== Segment start ==

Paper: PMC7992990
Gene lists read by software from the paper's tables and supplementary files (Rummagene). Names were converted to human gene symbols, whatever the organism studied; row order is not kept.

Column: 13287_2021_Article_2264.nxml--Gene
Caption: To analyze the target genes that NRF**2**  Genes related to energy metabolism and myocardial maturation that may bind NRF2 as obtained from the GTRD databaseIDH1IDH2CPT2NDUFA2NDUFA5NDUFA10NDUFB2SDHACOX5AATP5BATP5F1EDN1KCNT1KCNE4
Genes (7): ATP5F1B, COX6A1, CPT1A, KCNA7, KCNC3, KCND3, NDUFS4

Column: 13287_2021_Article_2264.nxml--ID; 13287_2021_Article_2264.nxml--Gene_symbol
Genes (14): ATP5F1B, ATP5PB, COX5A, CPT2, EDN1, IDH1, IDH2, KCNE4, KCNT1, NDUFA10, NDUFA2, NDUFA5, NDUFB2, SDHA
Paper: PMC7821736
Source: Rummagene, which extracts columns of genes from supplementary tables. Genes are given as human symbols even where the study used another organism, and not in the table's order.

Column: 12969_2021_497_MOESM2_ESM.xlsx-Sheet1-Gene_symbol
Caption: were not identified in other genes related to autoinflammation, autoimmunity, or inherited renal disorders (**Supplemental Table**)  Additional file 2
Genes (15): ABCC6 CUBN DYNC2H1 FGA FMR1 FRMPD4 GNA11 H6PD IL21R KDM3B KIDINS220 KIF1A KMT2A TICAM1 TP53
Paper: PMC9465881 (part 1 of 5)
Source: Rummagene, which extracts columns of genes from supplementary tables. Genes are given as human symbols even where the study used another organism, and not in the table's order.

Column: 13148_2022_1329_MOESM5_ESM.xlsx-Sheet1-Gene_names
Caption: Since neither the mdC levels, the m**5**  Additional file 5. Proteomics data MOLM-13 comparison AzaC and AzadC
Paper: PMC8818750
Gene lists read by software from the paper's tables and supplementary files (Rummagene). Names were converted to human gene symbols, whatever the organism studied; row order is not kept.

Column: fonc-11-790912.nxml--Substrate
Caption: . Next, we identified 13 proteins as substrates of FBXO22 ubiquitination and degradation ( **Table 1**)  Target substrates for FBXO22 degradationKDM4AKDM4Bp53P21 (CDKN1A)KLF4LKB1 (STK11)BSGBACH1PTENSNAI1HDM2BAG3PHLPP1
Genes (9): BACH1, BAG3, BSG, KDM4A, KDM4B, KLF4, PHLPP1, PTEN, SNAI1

== Segment end ==
== Segment start ==

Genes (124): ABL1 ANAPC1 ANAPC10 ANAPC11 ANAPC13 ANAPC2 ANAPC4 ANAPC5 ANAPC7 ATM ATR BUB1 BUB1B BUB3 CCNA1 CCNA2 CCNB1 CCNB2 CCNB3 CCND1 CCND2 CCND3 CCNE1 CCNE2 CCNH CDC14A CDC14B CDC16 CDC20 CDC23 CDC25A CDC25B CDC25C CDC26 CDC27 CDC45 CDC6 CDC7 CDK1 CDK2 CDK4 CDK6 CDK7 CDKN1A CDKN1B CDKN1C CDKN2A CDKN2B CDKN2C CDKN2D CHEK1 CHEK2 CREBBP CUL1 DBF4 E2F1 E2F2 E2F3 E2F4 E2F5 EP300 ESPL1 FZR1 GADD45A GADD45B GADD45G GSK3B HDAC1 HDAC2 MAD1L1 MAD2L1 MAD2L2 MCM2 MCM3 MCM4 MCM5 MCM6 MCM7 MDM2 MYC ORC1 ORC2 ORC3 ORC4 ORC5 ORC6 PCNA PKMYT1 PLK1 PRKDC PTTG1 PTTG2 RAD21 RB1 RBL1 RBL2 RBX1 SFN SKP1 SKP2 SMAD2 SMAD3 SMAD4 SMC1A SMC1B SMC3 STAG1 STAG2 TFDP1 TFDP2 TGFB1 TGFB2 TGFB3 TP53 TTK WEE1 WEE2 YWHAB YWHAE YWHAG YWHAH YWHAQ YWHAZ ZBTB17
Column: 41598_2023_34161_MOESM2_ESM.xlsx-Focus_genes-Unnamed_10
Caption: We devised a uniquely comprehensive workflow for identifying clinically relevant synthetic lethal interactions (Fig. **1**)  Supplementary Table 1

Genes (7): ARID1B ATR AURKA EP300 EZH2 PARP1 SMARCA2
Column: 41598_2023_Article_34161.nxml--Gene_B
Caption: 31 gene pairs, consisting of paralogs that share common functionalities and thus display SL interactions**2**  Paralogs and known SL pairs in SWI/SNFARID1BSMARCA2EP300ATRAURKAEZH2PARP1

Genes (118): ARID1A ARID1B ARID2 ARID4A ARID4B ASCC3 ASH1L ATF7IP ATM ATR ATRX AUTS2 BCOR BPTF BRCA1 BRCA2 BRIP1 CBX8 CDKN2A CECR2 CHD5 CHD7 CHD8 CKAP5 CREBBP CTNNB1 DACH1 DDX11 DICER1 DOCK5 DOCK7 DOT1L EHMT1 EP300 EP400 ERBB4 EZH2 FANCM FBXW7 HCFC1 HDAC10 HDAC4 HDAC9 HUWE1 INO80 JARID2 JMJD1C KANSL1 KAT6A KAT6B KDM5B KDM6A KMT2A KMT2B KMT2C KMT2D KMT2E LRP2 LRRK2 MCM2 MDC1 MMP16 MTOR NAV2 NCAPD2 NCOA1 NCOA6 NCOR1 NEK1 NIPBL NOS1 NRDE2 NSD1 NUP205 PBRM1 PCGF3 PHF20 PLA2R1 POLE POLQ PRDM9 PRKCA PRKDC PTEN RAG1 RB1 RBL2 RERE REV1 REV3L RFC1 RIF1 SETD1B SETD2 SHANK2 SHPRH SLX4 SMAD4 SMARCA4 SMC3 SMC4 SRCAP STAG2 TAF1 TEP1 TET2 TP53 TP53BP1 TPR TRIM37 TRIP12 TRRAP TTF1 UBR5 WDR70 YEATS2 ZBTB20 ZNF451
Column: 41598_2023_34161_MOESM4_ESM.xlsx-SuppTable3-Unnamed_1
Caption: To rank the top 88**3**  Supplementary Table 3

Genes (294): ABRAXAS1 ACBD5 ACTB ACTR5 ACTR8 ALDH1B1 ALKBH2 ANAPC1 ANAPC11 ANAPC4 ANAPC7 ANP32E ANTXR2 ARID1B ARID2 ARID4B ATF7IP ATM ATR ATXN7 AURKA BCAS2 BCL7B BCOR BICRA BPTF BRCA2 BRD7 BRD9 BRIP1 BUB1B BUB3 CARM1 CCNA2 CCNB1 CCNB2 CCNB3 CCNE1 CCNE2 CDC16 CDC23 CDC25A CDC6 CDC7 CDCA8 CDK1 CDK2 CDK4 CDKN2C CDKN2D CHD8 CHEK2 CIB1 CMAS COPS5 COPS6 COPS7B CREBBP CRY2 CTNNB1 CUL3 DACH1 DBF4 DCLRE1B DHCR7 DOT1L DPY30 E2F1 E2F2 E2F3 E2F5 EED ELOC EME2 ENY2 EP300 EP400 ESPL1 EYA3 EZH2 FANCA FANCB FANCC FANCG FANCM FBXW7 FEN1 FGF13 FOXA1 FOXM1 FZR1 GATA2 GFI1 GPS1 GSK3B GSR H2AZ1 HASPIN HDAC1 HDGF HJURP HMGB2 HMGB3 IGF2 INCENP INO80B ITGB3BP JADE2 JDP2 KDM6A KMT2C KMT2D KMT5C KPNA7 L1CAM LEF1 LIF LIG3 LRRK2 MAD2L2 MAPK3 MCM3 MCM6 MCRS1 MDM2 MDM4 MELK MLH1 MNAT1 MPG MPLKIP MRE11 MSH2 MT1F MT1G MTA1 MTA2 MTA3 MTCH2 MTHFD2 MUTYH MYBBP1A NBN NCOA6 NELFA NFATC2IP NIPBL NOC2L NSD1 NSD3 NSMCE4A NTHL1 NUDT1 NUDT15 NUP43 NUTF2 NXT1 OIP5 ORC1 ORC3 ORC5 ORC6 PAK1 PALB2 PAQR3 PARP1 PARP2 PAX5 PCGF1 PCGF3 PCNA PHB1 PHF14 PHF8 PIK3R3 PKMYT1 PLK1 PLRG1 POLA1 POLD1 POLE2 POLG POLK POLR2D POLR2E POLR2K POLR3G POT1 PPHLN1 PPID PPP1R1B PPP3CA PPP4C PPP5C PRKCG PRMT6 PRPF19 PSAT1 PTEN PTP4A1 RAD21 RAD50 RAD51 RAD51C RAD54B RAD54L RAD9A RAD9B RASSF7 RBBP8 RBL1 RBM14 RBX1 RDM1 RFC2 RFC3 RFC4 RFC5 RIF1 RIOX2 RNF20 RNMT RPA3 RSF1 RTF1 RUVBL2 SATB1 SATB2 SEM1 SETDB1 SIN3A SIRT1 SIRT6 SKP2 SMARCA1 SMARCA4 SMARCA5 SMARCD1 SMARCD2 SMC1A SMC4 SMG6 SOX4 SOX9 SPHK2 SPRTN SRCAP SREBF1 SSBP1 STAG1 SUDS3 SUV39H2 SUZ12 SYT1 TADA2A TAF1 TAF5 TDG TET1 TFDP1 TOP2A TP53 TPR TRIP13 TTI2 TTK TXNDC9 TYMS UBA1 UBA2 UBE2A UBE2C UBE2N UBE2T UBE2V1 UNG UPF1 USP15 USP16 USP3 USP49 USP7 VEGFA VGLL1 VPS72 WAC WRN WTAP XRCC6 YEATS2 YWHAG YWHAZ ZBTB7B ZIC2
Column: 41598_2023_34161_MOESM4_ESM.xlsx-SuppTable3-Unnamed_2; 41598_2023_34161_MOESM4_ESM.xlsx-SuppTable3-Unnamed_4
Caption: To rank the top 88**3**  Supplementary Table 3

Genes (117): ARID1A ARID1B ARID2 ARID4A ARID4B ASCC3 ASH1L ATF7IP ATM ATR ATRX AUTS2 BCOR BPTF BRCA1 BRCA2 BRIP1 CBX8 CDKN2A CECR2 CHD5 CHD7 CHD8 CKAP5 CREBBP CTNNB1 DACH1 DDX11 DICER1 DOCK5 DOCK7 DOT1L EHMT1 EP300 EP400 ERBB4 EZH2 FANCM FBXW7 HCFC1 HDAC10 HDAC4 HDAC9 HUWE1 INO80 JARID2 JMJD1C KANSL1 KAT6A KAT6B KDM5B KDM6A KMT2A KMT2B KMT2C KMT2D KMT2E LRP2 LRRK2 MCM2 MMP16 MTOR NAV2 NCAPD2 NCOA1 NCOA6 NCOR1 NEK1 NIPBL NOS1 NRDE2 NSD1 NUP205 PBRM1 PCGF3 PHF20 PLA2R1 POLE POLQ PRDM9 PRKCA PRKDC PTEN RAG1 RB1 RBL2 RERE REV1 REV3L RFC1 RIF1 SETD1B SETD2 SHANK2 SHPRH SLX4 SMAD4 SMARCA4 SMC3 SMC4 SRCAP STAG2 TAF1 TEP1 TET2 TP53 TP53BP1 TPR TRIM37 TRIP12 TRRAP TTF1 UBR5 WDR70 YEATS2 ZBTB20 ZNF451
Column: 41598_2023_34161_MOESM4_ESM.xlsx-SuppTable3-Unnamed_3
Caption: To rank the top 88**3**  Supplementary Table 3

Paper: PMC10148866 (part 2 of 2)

== Segment end ==
== Segment start ==

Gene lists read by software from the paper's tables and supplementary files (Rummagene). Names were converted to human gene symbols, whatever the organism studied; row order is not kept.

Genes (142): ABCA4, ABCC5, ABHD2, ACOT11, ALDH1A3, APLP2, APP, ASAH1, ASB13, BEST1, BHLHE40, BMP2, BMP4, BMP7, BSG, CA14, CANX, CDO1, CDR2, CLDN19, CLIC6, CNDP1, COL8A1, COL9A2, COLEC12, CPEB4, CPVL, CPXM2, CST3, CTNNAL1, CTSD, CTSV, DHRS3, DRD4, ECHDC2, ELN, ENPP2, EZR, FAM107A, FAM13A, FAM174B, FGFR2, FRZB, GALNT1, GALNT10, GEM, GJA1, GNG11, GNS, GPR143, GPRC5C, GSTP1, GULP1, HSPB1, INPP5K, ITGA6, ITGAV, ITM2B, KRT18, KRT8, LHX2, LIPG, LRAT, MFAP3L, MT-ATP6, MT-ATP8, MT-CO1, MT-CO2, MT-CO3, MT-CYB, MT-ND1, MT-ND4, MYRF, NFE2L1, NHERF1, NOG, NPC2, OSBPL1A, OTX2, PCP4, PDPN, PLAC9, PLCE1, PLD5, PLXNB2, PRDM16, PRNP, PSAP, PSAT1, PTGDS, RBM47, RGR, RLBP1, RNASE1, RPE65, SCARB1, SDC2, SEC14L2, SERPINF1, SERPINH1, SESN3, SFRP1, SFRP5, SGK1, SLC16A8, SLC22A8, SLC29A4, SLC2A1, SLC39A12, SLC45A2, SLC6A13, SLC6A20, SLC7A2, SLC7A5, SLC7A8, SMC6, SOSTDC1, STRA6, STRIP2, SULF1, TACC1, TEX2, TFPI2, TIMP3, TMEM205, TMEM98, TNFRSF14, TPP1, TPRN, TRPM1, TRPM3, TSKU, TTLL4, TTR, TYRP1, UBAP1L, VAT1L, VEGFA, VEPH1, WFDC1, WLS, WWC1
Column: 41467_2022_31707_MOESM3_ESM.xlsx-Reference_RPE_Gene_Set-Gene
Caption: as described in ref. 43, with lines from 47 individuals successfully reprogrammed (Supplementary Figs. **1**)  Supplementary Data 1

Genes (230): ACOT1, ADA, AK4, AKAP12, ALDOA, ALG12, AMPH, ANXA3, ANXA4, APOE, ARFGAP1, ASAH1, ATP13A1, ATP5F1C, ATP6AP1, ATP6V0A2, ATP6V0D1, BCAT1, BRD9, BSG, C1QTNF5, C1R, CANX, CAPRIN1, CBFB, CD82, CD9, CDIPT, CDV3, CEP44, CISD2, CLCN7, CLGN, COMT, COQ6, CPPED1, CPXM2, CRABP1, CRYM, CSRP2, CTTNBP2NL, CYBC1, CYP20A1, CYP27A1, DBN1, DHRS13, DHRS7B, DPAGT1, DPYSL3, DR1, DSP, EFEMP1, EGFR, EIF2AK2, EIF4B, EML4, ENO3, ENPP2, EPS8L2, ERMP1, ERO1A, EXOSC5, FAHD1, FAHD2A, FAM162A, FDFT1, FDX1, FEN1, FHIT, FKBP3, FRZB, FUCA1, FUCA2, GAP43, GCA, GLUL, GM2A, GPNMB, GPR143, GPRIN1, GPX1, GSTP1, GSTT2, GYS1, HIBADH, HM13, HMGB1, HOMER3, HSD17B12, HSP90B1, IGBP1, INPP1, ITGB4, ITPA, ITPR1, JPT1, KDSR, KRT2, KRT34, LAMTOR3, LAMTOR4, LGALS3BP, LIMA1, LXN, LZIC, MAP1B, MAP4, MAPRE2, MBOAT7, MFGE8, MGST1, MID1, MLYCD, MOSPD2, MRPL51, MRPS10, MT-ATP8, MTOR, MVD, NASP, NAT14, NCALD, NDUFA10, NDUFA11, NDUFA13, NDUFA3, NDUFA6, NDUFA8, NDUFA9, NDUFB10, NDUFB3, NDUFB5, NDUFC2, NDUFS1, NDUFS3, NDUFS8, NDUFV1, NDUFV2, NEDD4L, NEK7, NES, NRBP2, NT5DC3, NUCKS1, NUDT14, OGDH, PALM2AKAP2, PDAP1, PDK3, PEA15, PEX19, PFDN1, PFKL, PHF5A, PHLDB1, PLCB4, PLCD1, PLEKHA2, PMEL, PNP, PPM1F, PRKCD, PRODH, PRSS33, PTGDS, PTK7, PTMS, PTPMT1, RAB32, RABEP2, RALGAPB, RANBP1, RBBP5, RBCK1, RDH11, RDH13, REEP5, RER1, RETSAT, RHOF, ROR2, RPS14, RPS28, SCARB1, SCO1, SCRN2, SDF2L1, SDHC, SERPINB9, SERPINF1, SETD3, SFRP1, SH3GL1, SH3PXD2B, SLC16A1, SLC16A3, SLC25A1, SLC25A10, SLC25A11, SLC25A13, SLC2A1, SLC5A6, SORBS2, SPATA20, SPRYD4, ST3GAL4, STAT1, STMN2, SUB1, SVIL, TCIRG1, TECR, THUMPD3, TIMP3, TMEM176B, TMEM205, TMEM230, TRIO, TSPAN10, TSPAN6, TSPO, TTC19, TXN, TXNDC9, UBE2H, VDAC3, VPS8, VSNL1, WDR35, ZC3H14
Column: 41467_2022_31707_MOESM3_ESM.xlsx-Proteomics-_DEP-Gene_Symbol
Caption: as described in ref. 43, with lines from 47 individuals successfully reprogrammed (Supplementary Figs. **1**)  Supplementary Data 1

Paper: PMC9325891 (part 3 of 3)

== Segment end ==

Print exactly the lines of the listing above starting at the line containing "Paper: PMC8818750" and ending at the line containing "Column: fonc-11-790912.nxml--Substrate", both included.

Paper: PMC8818750
Gene lists read by software from the paper's tables and supplementary files (Rummagene). Names were converted to human gene symbols, whatever the organism studied; row order is not kept.

Column: fonc-11-790912.nxml--Substrate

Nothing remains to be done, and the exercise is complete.